Holidays and Holy Days

Holy Thursday: What It Means Today

Lent is over and now we begin to celebrate these three most sacred days that commemorate the center of our Christian faith. Paying homage to our Jewish roots, we begin after sunset “on the night before he died,” and keep a modified vigil. Tomorrow, we will lift high the cross. On Saturday & Sunday, we will light the Easter flame, discover anew the empty tomb, and proclaim for ourselves and for the world that he is not among the dead, but here, with the living.

For this reason, it is important that we not get distracted today by some of Holy Thursday’s evocative traditions. Some still dwell on the ordained priesthood. Others focus on the solemn procession and adoration of the Blessed Sacrament. Still others spotlight the moving ritual of the washing of the feet.

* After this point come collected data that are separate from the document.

KBase model GCF_000012225.1: Phenylalanine, tyrosine and tryptophan biosynthesis
Organism: Aster yellows witches'-broom phytoplasma AYWB
6 reactions.
The model file names no subsystems; reactions are grouped by the subsystem or pathway that their identifiers have in BiGG, VMH, KEGG or MetaCyc.

- Chorismate -> Prephenate in the cytosol. Chorismate pyruvatemutase (EC 5.4.99.5), no gene assigned.
- H+ + Prephenate -> H2O + CO2 + Phenylpyruvate in the cytosol. prephenate hydro-lyase (decarboxylating; phenylpyruvate-forming) (EC 4.2.1.51, 4.2.1.91), no gene assigned.
- H2O + Phosphoenolpyruvate + D-Erythrose4-phosphate -> Phosphate + DAHP in the cytosol. Phosphoenolpyruvate:D-erythrose-4-phosphate C-(1-carboxyvinyl)transferase (phosphate hydrolysing, 2-carboxy-2-oxoethyl-forming) (EC 2.5.1.54, 4.1.2.15), no gene assigned.
- DAHP -> Phosphate + 5-Dehydroquinate in the cytosol. 2-Dehydro-3-deoxy-D-arabino-heptonate 7-phosphate phosphate-lyase (cyclyzing) (EC 4.2.3.4), no gene assigned.
- 5-Dehydroquinate -> H2O + 3-Dehydroshikimate in the cytosol. 3-Dehydroquinate hydro-lyase (EC 4.2.1.10), no gene assigned.
- 3-Dehydroshikimate -> H2O + Protocatechuate in the cytosol. 3-Dehydroshikimate hydro-lyase (EC 4.2.1.118), no gene assigned.
1. RXN-17523
   protoheme + 3 dioxygen + 6 a reduced ferredoxin [iron-sulfur] cluster + 8 H+ => (Z,Z)-biliverdin-IX α + Fe2+ + carbon monoxide + 6 an oxidized ferredoxin [iron-sulfur] cluster + 3 H2O  (cytosol)
   Genes: C_australica_Contig_587_5_8
Subsystem: heme degradation II

1. acetone,NADPH:oxygen oxidoreductase
   acetone + dioxygen + NADPH + H+ => methyl acetate + NADP+ + H2O  (cytosol)
   Genes: C_australica_Contig_10266_1_1
Subsystem: propane degradation I

1. RXN-17626
   1,1-dihydroxypropan-2-one => methylglyoxal + H2O  (cytosol)
Subsystem: acetone degradation I (to methylglyoxal)

1. RXN-17645
   (25S)-3-oxocholest-4-en-26-oyl-CoA <=> (25R)-3-oxocholest-4-en-26-oyl-CoA  (cytosol)
   Genes: C_australica_Contig_4774_1_1
Subsystem: cholesterol degradation to androstenedione II (cholesterol dehydrogenase)

1. RXN-17645
   (25S)-3-oxocholest-4-en-26-oyl-CoA <=> (25R)-3-oxocholest-4-en-26-oyl-CoA  (cytosol)
   Genes: C_australica_Contig_4774_1_1
Subsystem: cholesterol degradation to androstenedione III (anaerobic)

1. RXN-17832
   L-4-hydroxyphenylglycine-L-arginyl-D-4-hydroxyphenylglycine-L-seryl-L 4-hydroxyphenylglycine + H2O => D-4-hydroxyphenylglycine-L-seryl-L 4-hydroxyphenylglycine + L-4-hydroxyphenylglycine-L-arginine  (cytosol)
   Genes: C_australica_Contig_9138_1_1
Subsystem: nocardicin A biosynthesis

1. RXN-17898
   an L-leucyl-[tRNALeu] + an N-terminal L-glutamyl-[protein] => a [protein] N-terminal L-leucyl-L-glutamate + H+ + a tRNALeu  (cytosol)
   Genes: (C_australica_Contig_2294_1_1) or (C_australica_Contig_10475_1_1)
2. RXN-17899
   an L-leucyl-[tRNALeu] + an N-terminal L-aspartyl-[protein] => a [protein] N-terminal L-leucyl-L-aspartate + a tRNALeu + H+  (cytosol)
   Genes: (C_australica_Contig_2294_1_1) or (C_australica_Contig_10475_1_1)
Subsystem: N-end rule pathway II (prokaryotic)

1. RXN-17951
   glyphosate + dioxygen + H2O => (aminomethyl)phosphonate + glyoxylate + hydrogen peroxide  (cytosol)
   Genes: (C_australica_Contig_14950_1_1 and C_australica_Contig_15091_1_1) or (C_australica_Contig_6738_1_1) or (C_australica_Contig_1202_3_2) or (C_australica_Contig_13907_1_1) or (C_australica_Contig_19204_1_1)
Subsystem: glyphosate degradation II

1. RXN-17996
   tetracycline + dioxygen + chloride + FADH2 => 7-chlorotetracycline + 2 H2O + FAD + H+  (cytosol)
   Genes: C_australica_Contig_18405_1_1
Subsystem: chlorotetracycline biosynthesis

1. RXN-18234
   GDP-β-L-fucose + a type 1 histo-blood group antigen precursor disaccharide => an H type 1 histo-blood group antigen + GDP + H+  (cytosol)
   Genes: (C_australica_Contig_1076_4_2) or (C_australica_Contig_339_2_6)
Subsystem: ABH and Lewis epitopes biosynthesis from type 1 precursor disaccharide

1. RXN-18446
   ATP + 3-methylbutanoate + CoA => 3-methylbutanoyl-CoA + diphosphate + AMP  (cytosol)
   Genes: (C_australica_Contig_6_5_2) or (C_australica_Contig_18457_1_1) or (C_australica_Contig_21416_1_1) or (C_australica_Contig_17010_1_1) or (C_australica_Contig_5035_2_1) or (C_australica_Contig_15309_1_1)
Subsystem: lupulone and humulone biosynthesis

1. RXN-18447
   ATP + isobutanoate + CoA => diphosphate + AMP + isobutanoyl-CoA  (cytosol)
   Genes: (C_australica_Contig_6_5_2) or (C_australica_Contig_18457_1_1) or (C_australica_Contig_21416_1_1) or (C_australica_Contig_17010_1_1) or (C_australica_Contig_5035_2_1) or (C_australica_Contig_15309_1_1)
Subsystem: colupulone and cohumulone biosynthesis

1. RXN-18448
   ATP + 2-methylbutanoate + CoA => diphosphate + AMP + (2S)-2-methylbutanoyl-CoA  (cytosol)
   Genes: (C_australica_Contig_6_5_2) or (C_australica_Contig_18457_1_1) or (C_australica_Contig_21416_1_1) or (C_australica_Contig_17010_1_1) or (C_australica_Contig_5035_2_1) or (C_australica_Contig_15309_1_1)
Subsystem: adlupulone and adhumulone biosynthesis
HL.SW.v1.0.G027654, HL.SW.v1.0.G003374, HL.SW.v1.0.G014985, HL.SW.v1.0.G030565, HL.SW.v1.0.G031233, HL.SW.v1.0.G002968, HL.SW.v1.0.G034680, HL.SW.v1.0.G013270, HL.SW.v1.0.G040575, HL.SW.v1.0.G016364, HL.SW.v1.0.G022206, HL.SW.v1.0.G028644, HL.SW.v1.0.G009546, HL.SW.v1.0.G021634, HL.SW.v1.0.G024728, HL.SW.v1.0.G033324, HL.SW.v1.0.G043822, HL.SW.v1.0.G035904, HL.SW.v1.0.G014779, HL.SW.v1.0.G044985, HL.SW.v1.0.G033251, HL.SW.v1.0.G021858, HL.SW.v1.0.G043617, HL.SW.v1.0.G029325, HL.SW.v1.0.G004995,
HL.SW.v1.0.G042778, HL.SW.v1.0.G018878, HL.SW.v1.0.G018525, HL.SW.v1.0.G014373, HL.SW.v1.0.G008706, HL.SW.v1.0.G036341, HL.SW.v1.0.G004127, HL.SW.v1.0.G041413, HL.SW.v1.0.G040780, HL.SW.v1.0.G021965, HL.SW.v1.0.G037216, HL.SW.v1.0.G011776, HL.SW.v1.0.G035347, HL.SW.v1.0.G031859, HL.SW.v1.0.G034229, HL.SW.v1.0.G037772, HL.SW.v1.0.G021890, HL.SW.v1.0.G007268, HL.SW.v1.0.G003062, HL.SW.v1.0.G041420, HL.SW.v1.0.G028871, HL.SW.v1.0.G014411, HL.SW.v1.0.G003371, HL.SW.v1.0.G022505, HL.SW.v1.0.G000386,
HL.SW.v1.0.G045802, HL.SW.v1.0.G011496, HL.SW.v1.0.G013986, HL.SW.v1.0.G010598, HL.SW.v1.0.G023318, HL.SW.v1.0.G039573, HL.SW.v1.0.G025792, HL.SW.v1.0.G026458, HL.SW.v1.0.G043958, HL.SW.v1.0.G046114, HL.SW.v1.0.G015768, HL.SW.v1.0.G006129, HL.SW.v1.0.G037511, HL.SW.v1.0.G007844, HL.SW.v1.0.G038367, HL.SW.v1.0.G033853, HL.SW.v1.0.G042019, HL.SW.v1.0.G005382, HL.SW.v1.0.G006531, HL.SW.v1.0.G016379, HL.SW.v1.0.G037133, HL.SW.v1.0.G041508, HL.SW.v1.0.G003487, HL.SW.v1.0.G030670, HL.SW.v1.0.G034778
A KEGG organism pathway
Organism: Pseudomonas versuta (Prokaryotes > Bacteria > other Gammaproteobacteria > Pseudomonas)

## Reaction sequence 1
Step 1: Benzoate => (1R,6S)-1,6-Dihydroxycyclohexa-2,4-diene-1-carboxylate. Benzoate + NADH + H+ + Oxygen <=> (1R,6S)-1,6-Dihydroxycyclohexa-2,4-diene-1-carboxylate + NAD+ (R05621, EC 1.14.12.10). Catalysed by benzoate/toluate 1,2-dioxygenase subunit alpha: AOC04_06630; benzoate/toluate 1,2-dioxygenase subunit beta: AOC04_06635; benzoate/toluate 1,2-dioxygenase reductase component: AOC04_06640.
Step 2: (1R,6S)-1,6-Dihydroxycyclohexa-2,4-diene-1-carboxylate => Catechol. (1R,6S)-1,6-Dihydroxycyclohexa-2,4-diene-1-carboxylate + NAD+ <=> Catechol + NADH + CO2 + H+ (R00813, EC 1.3.1.25). Catalysed by dihydroxycyclohexadiene carboxylate dehydrogenase: benD (AOC04_06645).
Step 3: New starting compound: Toluate => cis-1,2-Dihydroxy-4-methylcyclohexa-3,5-diene-1-carboxylate. Toluate + Oxygen + NADH + H+ <=> cis-1,2-Dihydroxy-4-methylcyclohexa-3,5-diene-1-carboxylate + NAD+ (R05290, EC 1.14.12.-). Catalysed by benzoate/toluate 1,2-dioxygenase subunit alpha: AOC04_06630; benzoate/toluate 1,2-dioxygenase subunit beta: AOC04_06635; benzoate/toluate 1,2-dioxygenase reductase component: AOC04_06640.
Step 4: cis-1,2-Dihydroxy-4-methylcyclohexa-3,5-diene-1-carboxylate => 4-Methylcatechol. cis-1,2-Dihydroxy-4-methylcyclohexa-3,5-diene-1-carboxylate + NAD+ <=> 4-Methylcatechol + CO2 + NADH + H+ (R05292, EC 1.3.1.67). Catalysed by dihydroxycyclohexadiene carboxylate dehydrogenase: benD.
Step 5: New starting compound: o-Toluate => 1,2-Dihydroxy-6-methylcyclohexa-3,5-dienecarboxylate. o-Toluate + Oxygen + NADH + H+ <=> 1,2-Dihydroxy-6-methylcyclohexa-3,5-dienecarboxylate + NAD+ (R05428, EC 1.14.12.-). Catalysed by benzoate/toluate 1,2-dioxygenase subunit alpha: AOC04_06630; benzoate/toluate 1,2-dioxygenase subunit beta: AOC04_06635; benzoate/toluate 1,2-dioxygenase reductase component: AOC04_06640.
Step 6: 1,2-Dihydroxy-6-methylcyclohexa-3,5-dienecarboxylate => 2,3-Dihydroxytoluene. 1,2-Dihydroxy-6-methylcyclohexa-3,5-dienecarboxylate + NAD+ <=> 2,3-Dihydroxytoluene + NADH + CO2 + H+ (R05314, EC 1.3.1.68). Catalysed by dihydroxycyclohexadiene carboxylate dehydrogenase: benD.
Step 7: New starting compound: m-Methylbenzoate => 1,6-Dihydroxy-5-methylcyclohexa-2,4-dienecarboxylate. m-Methylbenzoate + NADH + Oxygen + H+ <=> 1,6-Dihydroxy-5-methylcyclohexa-2,4-dienecarboxylate + NAD+ (R05665, EC 1.14.12.-). Catalysed by benzoate/toluate 1,2-dioxygenase subunit alpha: AOC04_06630; benzoate/toluate 1,2-dioxygenase subunit beta: AOC04_06635; benzoate/toluate 1,2-dioxygenase reductase component: AOC04_06640.
Step 8: 1,6-Dihydroxy-5-methylcyclohexa-2,4-dienecarboxylate => 2,3-Dihydroxytoluene. 1,6-Dihydroxy-5-methylcyclohexa-2,4-dienecarboxylate + NAD+ <=> 2,3-Dihydroxytoluene + CO2 + NADH + H+ (R05309, EC 1.3.1.-). Catalysed by dihydroxycyclohexadiene carboxylate dehydrogenase: benD.

## Further reactions
2-Hydroxy-2,4-pentadienoate => 4-Hydroxy-2-oxopentanoate. 2-Hydroxy-2,4-pentadienoate + H2O <=> 4-Hydroxy-2-oxopentanoate (R02601, EC 4.2.1.80). Catalysed by 2-keto-4-pentenoate hydratase: AOC04_16955; 2-oxopent-4-enoate/cis-2-oxohex-4-enoate hydratase: AOC04_07835.
4-Hydroxy-2-oxopentanoate => Pyruvate + Acetaldehyde. Acetaldehyde + Pyruvate <=> 4-Hydroxy-2-oxopentanoate (R00750, EC 4.1.3.39). Catalysed by 4-hydroxy 2-oxovalerate aldolase: AOC04_16965; 4-hydroxy-2-oxovalerate/4-hydroxy-2-oxohexanoate aldolase: AOC04_07825.
Acetaldehyde <=> Acetyl-CoA. Acetaldehyde + CoA + NAD+ <=> Acetyl-CoA + NADH + H+ (R00228, EC 1.2.1.10). Catalysed by acetaldehyde dehydrogenase: AOC04_16960; acetaldehyde/propanal dehydrogenase: AOC04_07830.
2-Hydroxy-cis-hex-2,4-dienoate => 4-Hydroxy-2-oxohexanoic acid. 2-Hydroxy-cis-hex-2,4-dienoate + H2O <=> 4-Hydroxy-2-oxohexanoic acid (R05864, EC 4.2.1.132). Catalysed by 2-oxopent-4-enoate/cis-2-oxohex-4-enoate hydratase: AOC04_07835.
4-Hydroxy-2-oxohexanoic acid => Pyruvate + Propanal. Propanal + Pyruvate <=> 4-Hydroxy-2-oxohexanoic acid (R05298, EC 4.1.3.43). Catalysed by 4-hydroxy-2-oxovalerate/4-hydroxy-2-oxohexanoate aldolase: AOC04_07825.
Propanal <=> Propanoyl-CoA. Propanal + NAD+ + CoA <=> Propanoyl-CoA + NADH + H+ (R09097, EC 1.2.1.87). Catalysed by acetaldehyde/propanal dehydrogenase: AOC04_07830.
Toluate => cis-1,2-Dihydroxy-4-methylcyclohexa-3,5-diene-1-carboxylate. Toluate + Oxygen + NADPH + H+ <=> cis-1,2-Dihydroxy-4-methylcyclohexa-3,5-diene-1-carboxylate + NADP+ (R05291, EC 1.14.12.-). Catalysed by benzoate/toluate 1,2-dioxygenase subunit alpha: AOC04_06630; benzoate/toluate 1,2-dioxygenase subunit beta: AOC04_06635; benzoate/toluate 1,2-dioxygenase reductase component: AOC04_06640.
cis-1,2-Dihydroxy-4-methylcyclohexa-3,5-diene-1-carboxylate => 4-Methylcatechol. cis-1,2-Dihydroxy-4-methylcyclohexa-3,5-diene-1-carboxylate + NADP+ <=> 4-Methylcatechol + CO2 + NADPH + H+ (R05293, EC 1.3.1.67). Catalysed by dihydroxycyclohexadiene carboxylate dehydrogenase: benD.

The pathway described above: Xylene degradation - Pseudomonas versuta
KEGG pathway ppsy00622
Class: Metabolism > Xenobiotics biodegradation and metabolism

## Modules complete in this genome
Benzoate degradation, benzoate => catechol / methylbenzoate => methylcatechol (M00551)
Organism: Vanilla planifolia
Source: MapMan bin assignment (PLAZA 5.0)

Genes assigned to this bin (1):
- HPP92_001848

MapMan bin: Protein homeostasis > ubiquitin-proteasome system > membrane-associated protein degradation > ER-associated protein degradation (ERAD) > substrate processing > ubiquitin-binding adaptor (UFD3)
Identifier: 19.2.4.2.3.2
Parent terms: is a Protein homeostasis > ubiquitin-proteasome system > membrane-associated protein degradation > ER-associated protein degradation (ERAD) > substrate processing
Adenylate cyclase type 1 (ADCY1, UniProt P19754)

Organism: Bos taurus
Cofactors: 2 Magnesium
EC: 4.6.1.1

Function:
Catalyzes the formation of the signaling molecule cAMP in response to G-protein signaling (PubMed:2472670, PubMed:2022671. PubMed:19029295). Mediates responses to increased cellular Ca(2+)/calmodulin levels (PubMed:2022671, PubMed:19029295). May be involved in regulatory processes in the central nervous system. May play a role in memory and learning. Plays a role in the regulation of the circadian rhythm of daytime contrast sensitivity probably by modulating the rhythmic synthesis of cyclic AMP in the retina (By similarity).

Reactions catalysed:
Adenosine triphosphate => cAMP + Pyrophosphate

Regulation:
Guanine nucleotide-binding protein alpha activates (+) Adenylate cyclase type 1
Adenylate cyclase type 1 activates (+) cAMP
RNA biosynthesis > RNA polymerase II-dependent transcription > transcription co-activation > SAGA complex > HAT histone acetyltransferase module > component ADA3
Helianthus annuus, MapMan bin assignment (PLAZA 5.0)

Identifier: 15.3.4.3.1.3
Parent terms: is a RNA biosynthesis > RNA polymerase II-dependent transcription > transcription co-activation > SAGA complex > HAT histone acetyltransferase module

Genes assigned to this bin (6):
HanXRQChr03g0060221, HanXRQChr04g0126081, HanXRQChr06g0178201, HanXRQChr07g0194031, HanXRQChr09g0237911, HanXRQChr11g0342131
Protein biosynthesis > ribosome biogenesis > rRNA biosynthesis > rRNA processing factor (RRP1)
Lactuca sativa, MapMan bin assignment (PLAZA 5.0)

Identifier: 17.1.1.5
Parent terms: is a Protein biosynthesis > ribosome biogenesis > rRNA biosynthesis

Genes assigned to this bin (1):
- Lsat_1_v5_gn_6_25660
Fatty Acid Oxidation (Myristate) (SMP0374558, PW380486)

Organism: Bacteroides sp. D20
Category: Metabolite Pathway / Metabolic
Propagated by homology from SMP0001037

Summary
Fatty acid oxidation is also known as beta-oxidation. Fatty acids are an important energy source because they are anhydrous and can be reduced. Fatty acids are good sources of energy as they yield more energy than carbohydrates. The fatty acid oxidation pathway degrades fatty acids into acetyl-CoA under anaerobic and aerobic conditions. Enzymes of this pathway can process short and long chain fatty acids. The first step in the pathway is the conversion of acyl-CoA to enoyl-CoA. The pathway continues in a cycle, each turn removing two carbon atoms from the input acyl-CoA to produce acetyl-CoA. Each turn also produces NADH.

Reactions among these elements
1. Tetradecanoyl-CoA  + Hydrogen Ion + an oxidized electron-transfer flavoprotein  => Reduced electron-transfer flavoprotein + (2E)-Tetradecenoyl-CoA

Proteins
Uncharacterized protein

Genes in the diagram
HMPREF0969_00369, HMPREF0969_01851, fabF, HMPREF0969_00751, HMPREF0969_01648, HMPREF0969_00516

Compounds and other labels in the diagram
(2E)-Tetradecenoyl-CoA; 3-Hydroxytetradecanoyl-CoA; 3-Oxotetradecanoyl-CoA; Acetyl-CoA; Adenosine monophosphate; Adenosine triphosphate; an oxidized electron-transfer flavoprotein ; Coenzyme A; Fatty acid; Hydrogen Ion; Lauroyl-CoA; Myristic acid; NAD; NADH; Protein; Reduced electron-transfer flavoprotein; Tetradecanoyl-CoA ; Water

However, as inspiring as these may be, none are the heart of the first of the Sacred Triduum celebrations during the three days that lead up to Easter. For this, we turn to today’s appointed scripture readings that, each in its own way, draws us to the irremovable, yet not gentle, core of these days:

The first reading from Exodus confronts us with the “blood of the lambs and the guts of the Egyptians” as the price for the Jews’ Passover liberation from slavery in Egypt.

Paul’s letter taught the Corinthian Christians and reminds us: “that when we share this meal, we proclaim his death.”

And in a more euphemistic and elegant way the evangelist John informs us of Good Friday’s agonizing crucifixion by announcing “this is the hour for Jesus to pass to the Father.

Grace: Not Cheap or Easy

As we look for contemporary analogies for this meal, we best look past a celebratory farewell meal for a retiring friend and rather to the more ominous last prison meal of the condemned man on death row. Let not the fine vestments and refined music of mass on Holy Thursday mask the harsh reality that this day signals. We are not on the eve of cheap or easy grace – then or now. Our focus is no longer the animal lambs of the Passover, but rather riveted on the human Lamb of God, Jesus, whose blood will be poured out for the salvation of the world.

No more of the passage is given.